╭─ GIVEN ENTRIES
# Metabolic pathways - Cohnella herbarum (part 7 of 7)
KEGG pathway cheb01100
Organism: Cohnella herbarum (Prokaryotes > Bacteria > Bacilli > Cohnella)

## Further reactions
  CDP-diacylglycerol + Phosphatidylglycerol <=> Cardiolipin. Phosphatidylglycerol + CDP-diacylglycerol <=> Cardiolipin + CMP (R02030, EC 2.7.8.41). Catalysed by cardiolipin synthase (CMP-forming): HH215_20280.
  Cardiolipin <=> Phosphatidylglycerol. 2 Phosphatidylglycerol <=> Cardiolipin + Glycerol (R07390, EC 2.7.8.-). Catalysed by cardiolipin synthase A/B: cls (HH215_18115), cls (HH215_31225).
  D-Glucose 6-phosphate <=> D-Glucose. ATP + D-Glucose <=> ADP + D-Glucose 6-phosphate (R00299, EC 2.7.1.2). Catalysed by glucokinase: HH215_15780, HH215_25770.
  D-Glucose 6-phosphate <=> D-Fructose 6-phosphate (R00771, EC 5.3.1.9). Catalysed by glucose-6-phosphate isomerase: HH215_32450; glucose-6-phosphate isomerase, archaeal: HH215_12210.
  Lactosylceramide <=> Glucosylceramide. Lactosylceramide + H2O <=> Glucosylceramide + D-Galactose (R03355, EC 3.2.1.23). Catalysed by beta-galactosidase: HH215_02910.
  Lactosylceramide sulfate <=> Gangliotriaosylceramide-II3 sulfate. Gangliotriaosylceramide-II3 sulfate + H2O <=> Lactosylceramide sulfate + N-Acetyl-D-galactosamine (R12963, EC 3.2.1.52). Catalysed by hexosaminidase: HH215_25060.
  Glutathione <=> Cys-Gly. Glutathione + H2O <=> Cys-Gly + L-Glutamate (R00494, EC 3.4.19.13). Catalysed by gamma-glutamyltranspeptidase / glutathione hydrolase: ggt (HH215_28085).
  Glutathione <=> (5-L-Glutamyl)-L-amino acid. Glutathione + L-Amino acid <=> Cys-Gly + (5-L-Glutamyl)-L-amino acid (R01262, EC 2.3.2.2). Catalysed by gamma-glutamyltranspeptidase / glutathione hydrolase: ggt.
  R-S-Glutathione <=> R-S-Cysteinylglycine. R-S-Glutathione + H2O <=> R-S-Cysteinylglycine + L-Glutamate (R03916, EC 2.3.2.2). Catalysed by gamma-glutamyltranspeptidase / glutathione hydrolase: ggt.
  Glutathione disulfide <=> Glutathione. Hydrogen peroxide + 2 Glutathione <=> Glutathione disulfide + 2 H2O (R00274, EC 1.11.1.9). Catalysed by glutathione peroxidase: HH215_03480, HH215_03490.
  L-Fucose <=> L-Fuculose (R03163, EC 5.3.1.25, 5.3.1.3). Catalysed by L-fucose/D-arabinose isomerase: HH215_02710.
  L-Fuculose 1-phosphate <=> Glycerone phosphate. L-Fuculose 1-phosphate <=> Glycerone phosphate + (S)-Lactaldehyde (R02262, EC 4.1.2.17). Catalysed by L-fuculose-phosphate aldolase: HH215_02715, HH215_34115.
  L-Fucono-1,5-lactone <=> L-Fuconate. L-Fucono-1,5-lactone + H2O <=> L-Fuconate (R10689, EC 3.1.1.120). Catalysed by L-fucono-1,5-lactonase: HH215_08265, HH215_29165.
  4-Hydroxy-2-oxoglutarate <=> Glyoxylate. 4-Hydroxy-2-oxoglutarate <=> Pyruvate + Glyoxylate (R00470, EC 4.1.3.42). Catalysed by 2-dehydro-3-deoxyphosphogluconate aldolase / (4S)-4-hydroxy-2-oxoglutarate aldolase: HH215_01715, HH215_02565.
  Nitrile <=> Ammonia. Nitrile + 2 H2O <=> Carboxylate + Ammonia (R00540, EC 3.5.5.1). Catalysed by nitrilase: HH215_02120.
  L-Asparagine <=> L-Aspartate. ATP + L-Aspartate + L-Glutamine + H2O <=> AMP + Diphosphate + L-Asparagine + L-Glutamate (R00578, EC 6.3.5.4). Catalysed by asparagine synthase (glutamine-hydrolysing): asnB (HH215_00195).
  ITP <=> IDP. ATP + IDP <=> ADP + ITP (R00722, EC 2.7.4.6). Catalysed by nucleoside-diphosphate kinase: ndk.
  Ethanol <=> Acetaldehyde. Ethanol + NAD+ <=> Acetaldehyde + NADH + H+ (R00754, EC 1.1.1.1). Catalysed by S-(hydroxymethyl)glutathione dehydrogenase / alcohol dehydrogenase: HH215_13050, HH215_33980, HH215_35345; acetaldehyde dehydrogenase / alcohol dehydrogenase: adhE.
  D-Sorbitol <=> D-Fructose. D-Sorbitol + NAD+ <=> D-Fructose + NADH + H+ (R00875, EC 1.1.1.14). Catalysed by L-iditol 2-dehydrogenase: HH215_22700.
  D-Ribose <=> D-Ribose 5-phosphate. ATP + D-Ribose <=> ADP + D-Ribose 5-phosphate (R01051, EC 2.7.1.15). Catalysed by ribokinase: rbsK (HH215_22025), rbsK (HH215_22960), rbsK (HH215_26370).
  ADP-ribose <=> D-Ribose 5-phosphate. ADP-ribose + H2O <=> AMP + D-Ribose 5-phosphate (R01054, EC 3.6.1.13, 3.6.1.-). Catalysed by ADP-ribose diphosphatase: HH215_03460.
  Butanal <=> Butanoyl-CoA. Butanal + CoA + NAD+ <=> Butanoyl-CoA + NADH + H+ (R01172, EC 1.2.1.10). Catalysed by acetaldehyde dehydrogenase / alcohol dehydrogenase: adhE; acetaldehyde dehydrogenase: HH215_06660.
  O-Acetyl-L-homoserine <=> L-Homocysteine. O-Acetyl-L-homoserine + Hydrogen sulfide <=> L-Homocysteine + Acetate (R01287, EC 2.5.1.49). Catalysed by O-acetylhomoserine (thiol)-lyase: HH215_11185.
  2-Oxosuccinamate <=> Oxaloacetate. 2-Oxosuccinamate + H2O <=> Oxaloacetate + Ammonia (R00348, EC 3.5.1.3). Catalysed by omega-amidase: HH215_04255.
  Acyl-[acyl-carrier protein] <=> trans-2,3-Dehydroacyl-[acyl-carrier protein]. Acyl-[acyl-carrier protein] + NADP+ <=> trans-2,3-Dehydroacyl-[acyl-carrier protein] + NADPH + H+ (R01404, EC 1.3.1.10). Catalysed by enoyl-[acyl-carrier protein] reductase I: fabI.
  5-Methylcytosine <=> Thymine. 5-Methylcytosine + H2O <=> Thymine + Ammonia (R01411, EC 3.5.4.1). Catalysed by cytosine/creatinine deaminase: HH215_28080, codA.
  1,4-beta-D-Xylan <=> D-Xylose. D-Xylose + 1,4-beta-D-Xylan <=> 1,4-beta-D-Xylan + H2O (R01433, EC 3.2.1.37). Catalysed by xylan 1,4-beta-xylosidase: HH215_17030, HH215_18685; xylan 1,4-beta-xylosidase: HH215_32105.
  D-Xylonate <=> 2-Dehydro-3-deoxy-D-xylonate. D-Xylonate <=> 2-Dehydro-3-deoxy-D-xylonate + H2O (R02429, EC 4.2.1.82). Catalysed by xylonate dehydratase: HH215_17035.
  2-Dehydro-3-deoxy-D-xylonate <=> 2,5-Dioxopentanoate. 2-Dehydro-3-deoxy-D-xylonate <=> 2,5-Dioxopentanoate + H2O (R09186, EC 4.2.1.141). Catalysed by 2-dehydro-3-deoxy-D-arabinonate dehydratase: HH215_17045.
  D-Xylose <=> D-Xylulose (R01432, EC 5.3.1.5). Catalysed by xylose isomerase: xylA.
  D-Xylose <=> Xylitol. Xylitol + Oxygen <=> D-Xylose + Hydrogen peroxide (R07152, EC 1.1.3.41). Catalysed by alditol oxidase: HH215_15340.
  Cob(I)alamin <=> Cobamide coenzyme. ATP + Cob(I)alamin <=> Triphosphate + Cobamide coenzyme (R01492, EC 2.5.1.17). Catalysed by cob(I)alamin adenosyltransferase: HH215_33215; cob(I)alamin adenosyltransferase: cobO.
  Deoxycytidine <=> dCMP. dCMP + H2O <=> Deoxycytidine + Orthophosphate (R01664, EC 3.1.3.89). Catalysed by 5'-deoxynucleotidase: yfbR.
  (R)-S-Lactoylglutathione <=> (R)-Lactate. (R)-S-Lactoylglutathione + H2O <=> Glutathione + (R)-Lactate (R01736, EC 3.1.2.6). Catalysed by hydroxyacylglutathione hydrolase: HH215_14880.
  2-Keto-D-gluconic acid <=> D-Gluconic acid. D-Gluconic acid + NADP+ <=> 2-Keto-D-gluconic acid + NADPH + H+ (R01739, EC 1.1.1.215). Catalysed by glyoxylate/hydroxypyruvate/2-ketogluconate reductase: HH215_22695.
╰─
WHAT NEEDS TO BE DONE: Write only the number of lines above that contain "NADPH".

ANSWER SPACE: 2